"Bilerek
ve gerçeğe aykırı olarak söylenen söz"e yalan denir. Gerçeğin bir kısmını
söyleyip bir kısmını söylememek de bir nevi yalandır. Yalanın her türlüsüne ya
korkudan dolayı ya dezenformasyon amaçlı ya bir algı oluşturmak ya adaleti ve
gerçeği yanıltmak gibi nedenlerle başvurulur.
Yalanın
her bir çeşidi kötü ve asla tasvip edilmese de bazı yalanlar vardır ki telafisi
mümkün olmayan onulmaz yaralar açmaktadır.
"Savaşta
düşmanı yanıltma, hastaya moral verme, karı koca arasını bulma ve iki dargın
insanı barıştırmak dışında, gerçeğe aykırı olan her tür bilgiyi yayanı, toplum
olarak yalan söylemeyi alışkanlık haline getiren bile sevmez. En hafifiyle
"Doğru söyle" diyerek tepkimizi ortaya koyar ve "En nefret
ettiğim şey yalandır" deriz.
Yalan
konusunda toplum olarak duyarlı olsak da yalansız günümüzün geçmediği de
aşikardır. Yeter ki bir konuda zor durumda kalalım. Maalesef yalanlar
karşılıklı olarak havada uçuşmaktadır.
Toplum
tarafından tasvip edilmeyen yalanlara bireyler zaman zaman başvursa da devlet
adına iş yapan devletin kurumları veya yetkilileri de bazen başvurabiliyor.
Devlet yalan söyler mi? Bu konuda maalesef devletin sicili de pek iyi değil.
Devleti yönetenler de içimizden birileri olduğuna göre maalesef yalan
söyleyebiliyor. Birkaç örnek vermek istiyorum:
1986
yılında Çernobil faciası olduğunda devletin Sağlık Bakanı ekranlara çıkıp çay
içmiş ve "Bakın, ben çay içiyorum. Ürünlerimizde radyasyon tehlikesi
yok" demişti. Sonraları, radyasyondan etkilendiğimiz ortaya çıktı.
Her
ayın üçünde enflasyon rakamları açıklanır. Açıklanan rakamlara toplum
inanmıyor. Hoş, verileri açıklayan yetkilinin de inandığını düşünmüyorum.
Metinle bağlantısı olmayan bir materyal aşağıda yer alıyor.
MapMan bin: Nucleotide metabolism > deoxynucleotides > salvage pathway > thymidylate kinase
Species: Helianthus annuus
Database: MapMan bin assignment (PLAZA 5.0)
Identifier: 6.3.2.3
Parent terms: is a Nucleotide metabolism > deoxynucleotides > salvage pathway

Genes assigned to this bin (6):
HanXRQChr05g0142761, HanXRQChr05g0138221, HanXRQChr14g0450941, HanXRQChr14g0428161, HanXRQChr10g0305081, HanXRQChr05g0130941
Clusters of the STRING functional association network
Organism: Salmonella enterica subsp. enterica serovar Typhimurium str. LT2

Aminoacyl-tRNA synthetase: ileS, proS, cysS, leuS, glnS, serS, asnS, thrS, tyrS, argS, metG, gltX, lysS, valS
Copper ion binding, and ADP-sugar diphosphatase activity: cueO, STM0353, STM0354, STM0355, copA, cueR, STM0924, yrfE, STM3650, STM4320
Heavy-metal-associated domain, and Cu(I)-responsive transcriptional regulator: STM0353, STM0354, STM0355, copA, STM0924
Response to nickel cation, and Metal-sensitive transcriptional repressor: yohL, yohM, zntR, yhdN, nikR
Aminoacyl-tRNA synthetase, class Ia, anticodon-binding, and lysyl-tRNA aminoacylation: ileS, proS, leuS, tyrS, argS, metG, lysS
Mixed, incl. DNA dealkylation, and Methylated-DNA-[protein]-cysteine S-methyltransferase, DNA binding: STM0409, STM0410, ybaZ, phrB, aadA, STM1265, STM1266, orf319, orf242, yddE, alkA, yojI, alkB, ada, STM2803, yhhS, yhhT, acpT, tag, STM4506, STM4549, STM4552
Mixed, incl. DNA dealkylation, and Methylated-DNA-[protein]-cysteine S-methyltransferase, DNA binding: STM0409, STM0410, ybaZ, phrB, aadA, STM1265, STM1266, orf319, orf242, alkA, yojI, alkB, ada, tag
Methylated-DNA-[protein]-cysteine S-methyltransferase, DNA binding, and DNA dealkylation: ybaZ, alkA, yojI, alkB, ada
Mixed, incl. Helix_turn_helix, mercury resistance, and Response to radiation: phrB, aadA, STM1265, STM1266, orf319, orf242
Mixed, incl. Dienelactone hydrolase, and AI-2E family transporter: yddE, STM2803, yhhS, yhhT, acpT, STM4506, STM4549
Mixed, incl. Xenobiotic transport, and Response to antibiotic: STM0350, STM0351, STM0352, acrB, acrA, acrR, mdfA, ybjY, ybjZ, yceE, yceL, ydhE, ydgF, ydgE, marB, marA, marR, marC, STM1530, smvA, STM1653, STM1843, mdtA, yegN, yegO, yegB, baeS, baeR, gyrA, acrD, emrR, emrA, emrB, STM3030, STM3031, parC, parE, tolC, acrE, acrF, emrD, gyrB, yidY, yidZ, yieE, yieF, yieO, yjiO
Mixed, incl. Xenobiotic transport, and Response to antibiotic: STM0350, STM0351, STM0352, acrB, acrA, acrR, mdfA, ybjY, ybjZ, yceE, yceL, ydhE, ydgF, ydgE, marB, marA, marR, marC, STM1530, STM1653, mdtA, yegN, yegO, yegB, baeS, baeR, gyrA, acrD, emrR, emrA, emrB, STM3030, STM3031, parC, parE, tolC, acrE, acrF, emrD, gyrB, yjiO
Mixed, incl. Xenobiotic transport, and DNA topoisomerase, type IIA-like domain superfamily: STM0350, STM0351, STM0352, acrB, acrA, acrR, mdfA, ybjY, ybjZ, yceE, yceL, ydhE, ydgF, ydgE, marA, marR, STM1653, mdtA, yegN, yegO, yegB, baeS, baeR, gyrA, acrD, emrR, emrA, emrB, parC, parE, tolC, acrE, acrF, emrD, gyrB, yjiO
Mixed, incl. Xenobiotic transport, and DNA topoisomerase, type IIA-like domain superfamily: STM0350, STM0351, STM0352, acrB, acrA, acrR, mdfA, ybjY, ybjZ, ydhE, marA, marR, mdtA, yegN, yegO, yegB, baeS, baeR, gyrA, acrD, emrR, emrA, emrB, parC, parE, tolC, acrE, acrF, emrD, gyrB
Mixed, incl. Xenobiotic transmembrane transporter activity, and DNA topoisomerase, type IIA-like domain superfamily: acrB, acrA, acrR, mdfA, ydhE, marA, marR, mdtA, yegN, yegO, yegB, baeS, baeR, gyrA, acrD, emrR, emrA, emrB, parC, parE, tolC, emrD, gyrB
Mixed, incl. Xenobiotic transmembrane transporter activity, and Drug resistance transporter EmrB-like: mdfA, ydhE, mdtA, yegN, yegO, yegB, baeS, baeR, acrD, emrR, emrA, emrB, emrD
Xenobiotic transport, and Drug resistance transporter EmrB-like: mdfA, ydhE, acrD, emrR, emrA, emrB
Mixed, incl. Acriflavin resistance protein, and Membrane fusion protein, biotin-lipoyl like domain: mdtA, yegN, yegO, yegB, baeS, baeR
Mixed, incl. Transcription regulator MAATS, C-terminal, and Type I secretion outer membrane protein, TolC: acrB, acrA, acrR, marA, marR, tolC
RND efflux pump, membrane fusion protein, and Hydrophobe/amphiphile efflux-1 HAE1: STM0350, STM0351, STM0352, ybjY, ybjZ, acrE, acrF
Choline transmembrane transporter activity, and Tetracycline resistance protein TetA/multidrug resistance protein MdtG: yceE, yceL, ydgF, ydgE, STM1653, yjiO
Mixed, incl. Multiple antibiotic resistance (MarC)-related, and Outer membrane protein beta-barrel domain: marB, marC, STM1530, STM3030, STM3031
Mixed, incl. NADPH-dependent FMN reductase-like, and Drug resistance transporter EmrB-like: smvA, STM1843, yidY, yidZ, yieE, yieF, yieO
Mixed, incl. Recombination-promoting nuclease RpnA, and ABC transporter transmembrane region: ybaO, mdlA, mdlB, STM0479, ybaN, acrZ, STM0901, pagO, STM1863, STM1864, ypeC, STM3766, yjcB
ABC transporter transmembrane region, and Recombination-promoting nuclease RpnA: ybaO, mdlA, mdlB, STM0479, ybaN
Mixed, incl. DsbB-like superfamily, and Xenobiotic export from cell: acrZ, pagO, STM1863, STM1864, ypeC, yjcB
Mixed, incl. Amino acid exporter protein, LeuE-type, and EamA-like transporter family: yahN, yeaS, ydhC, ydfJ, ydeD, yddG, yfiK, iciA, yggA, yhcP, yhcQ, yhcR, ysaB, yiaB, yigF, yigG, rarD, yigI, rhtC, rthB, ytfF
Amino acid exporter protein, LeuE-type, and EamA-like transporter family: yahN, yeaS, ydhC, ydfJ, ydeD, yddG, yfiK, iciA, yggA, yhcP, yhcQ, yhcR, rhtC, rthB, ytfF
LysE type translocator: yahN, iciA, yggA, rhtC, rthB
Mixed, incl. Sugar (and other) transporter, and Cysteine transmembrane transport: ydhC, ydfJ, ydeD, yfiK, yhcP, yhcQ, yhcR
Mixed, incl. RarD protein, and Thioesterase superfamily: ysaB, yiaB, yigF, yigG, rarD, yigI
Mixed, incl. Bacterial regulatory proteins, tetR family, and Entericidin A/B: STM0382, ycfQ, yeaL, yoaI, STM1872, STM1873, STM1874, yobA, STM1877, exoX, yfcM, yjdL, yqgA, envR, yjdC, cutA, fxsA, yjeI, yjeK, efp, ecnA, ecnB, yjeA, yjeM, yjeO
Mixed, incl. Bacterial regulatory proteins, tetR family, and Entericidin A/B: ycfQ, yfcM, yjdL, yqgA, envR, yjdC, cutA, fxsA, yjeI, yjeK, efp, ecnA, ecnB, yjeA, yjeM, yjeO
Mixed, incl. Entericidin A/B, and lysyl-tRNA aminoacylation: yfcM, yjeK, efp, ecnA, ecnB, yjeA
Mixed, incl. Protein of unknown function DUF4156, and POT family: yjdL, yqgA, yjdC, cutA, fxsA, yjeI
Mixed, incl. Copper transport protein C/D, and DNA replication proofreading: STM1872, STM1873, STM1874, yobA, STM1877, exoX
Mixed, incl. Protein maturation, and Oxidoreductase activity, acting on hydrogen as donor: hypA-2, STM1532, STM1533, STM1534, STM1535, STM1536, STM1537, STM1538, STM1539, STM1786, STM1787, STM1788, STM1789, STM1790, STM1791, hypF, hydN, STM2844, hycI, hycH, hycG, hycF, hycE, hycD, hycC, hycB, hycA, hypA, hypB, hypC, hypD, hypE, STM3141, STM3142, hybG, hybF, hybE, hybD, hybC, hybB, hybA, hypO, ysaA, yidR, fdhF
Mixed, incl. Oxidoreductase activity, acting on hydrogen as donor, and Peptidase A31, hydrogenase expression/formation protein: hypA-2, STM1533, STM1534, STM1535, STM1536, STM1537, STM1538, STM1539, STM1786, STM1787, STM1788, STM1789, STM1790, STM1791, STM3141, STM3142, hybG, hybF, hybE, hybD, hybC, hybB, hybA, hypO
Mixed, incl. Ferredoxin hydrogenase activity, and HupH, C-terminal domain superfamily: hypA-2, STM1533, STM1534, STM1535, STM1536, STM1537, STM1538, STM1539, STM1786, STM1787, STM1788, STM1789, STM1790, STM1791
Ferredoxin hydrogenase activity, and [NiFe]-hydrogenase maturation factor HyaE: STM1534, STM1536, STM1537, STM1538, STM1539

Çünkü
reel hayat başka türlü cereyan ediyor.
Sağlık
Bakanının koronavirüs dolayısıyla her akşam açıkladığı ölüm, iyileşme ve testi
pozitif çıkanlarla ilgili verdiği verileri, halkın kahir ekseriyeti ikna
edici bulmuyor, özellikle ölümlerin gerçeği yansıtmadığını düşünüyor.
Kamuya
eleman alımında ve görevde yükselmelerde ehliyet ve liyakat esas iken bu kıstaslara
göre alımın yapıldığı açıklansa da bunun böyle yapılmadığı cümle alemin
malumudur.
Kamuya
ait ihaleler her ne kadar şeffaf ve en uygun teklifi veren kişi veya firmada
kalsa da bunun böyle olmadığı, ihalenin kitabına uydurulduğu ve adrese teslim
yapıldığı maalesef bilinen gerçeklerdendir.
Yalan
söyleyen ister vatandaş ister devlet olsun yalan söylemeyi yani doğru
söylememeyi meslek haline getirirse itibarı zedelendiği gibi güvenini de kaybeder.
Bu aşamadan sonra doğru söylese hatta yemin etse bile kimse inanmaz. Çünkü
inandırıcılığını kaybetmiştir. Tıpkı "Koyunlarınızı kurt kaptı" diye
şaka yapan çobanın durumuna benzer. Çoban bu şakayı o kadar çok yapmış ki bir
defasında kurt gerçekten koyunları kapmış. Çobanın yardım istemesine köylü,
"Çoban yine yalan söylüyor" düşüncesiyle cevap vermemiş. Çünkü çoban,
halkın kendisine verdiği krediyi hoyratça kullanmış ve tüketmiştir.
Hasılı
çobanın durumuna düşmemek için kişiler ve devleti yöneten yetkililer, yalan
söylememe, doğru bilgi verme konusunda özellikle devlet, azami gayret
göstermelidir. Çünkü devletin, vatandaşını doğru bilgilendirme gibi bir görevi de
vardır.
* 11/09/2020 tarihinde Anadolu'da Bugün gazetesinde yayımlanmıştır.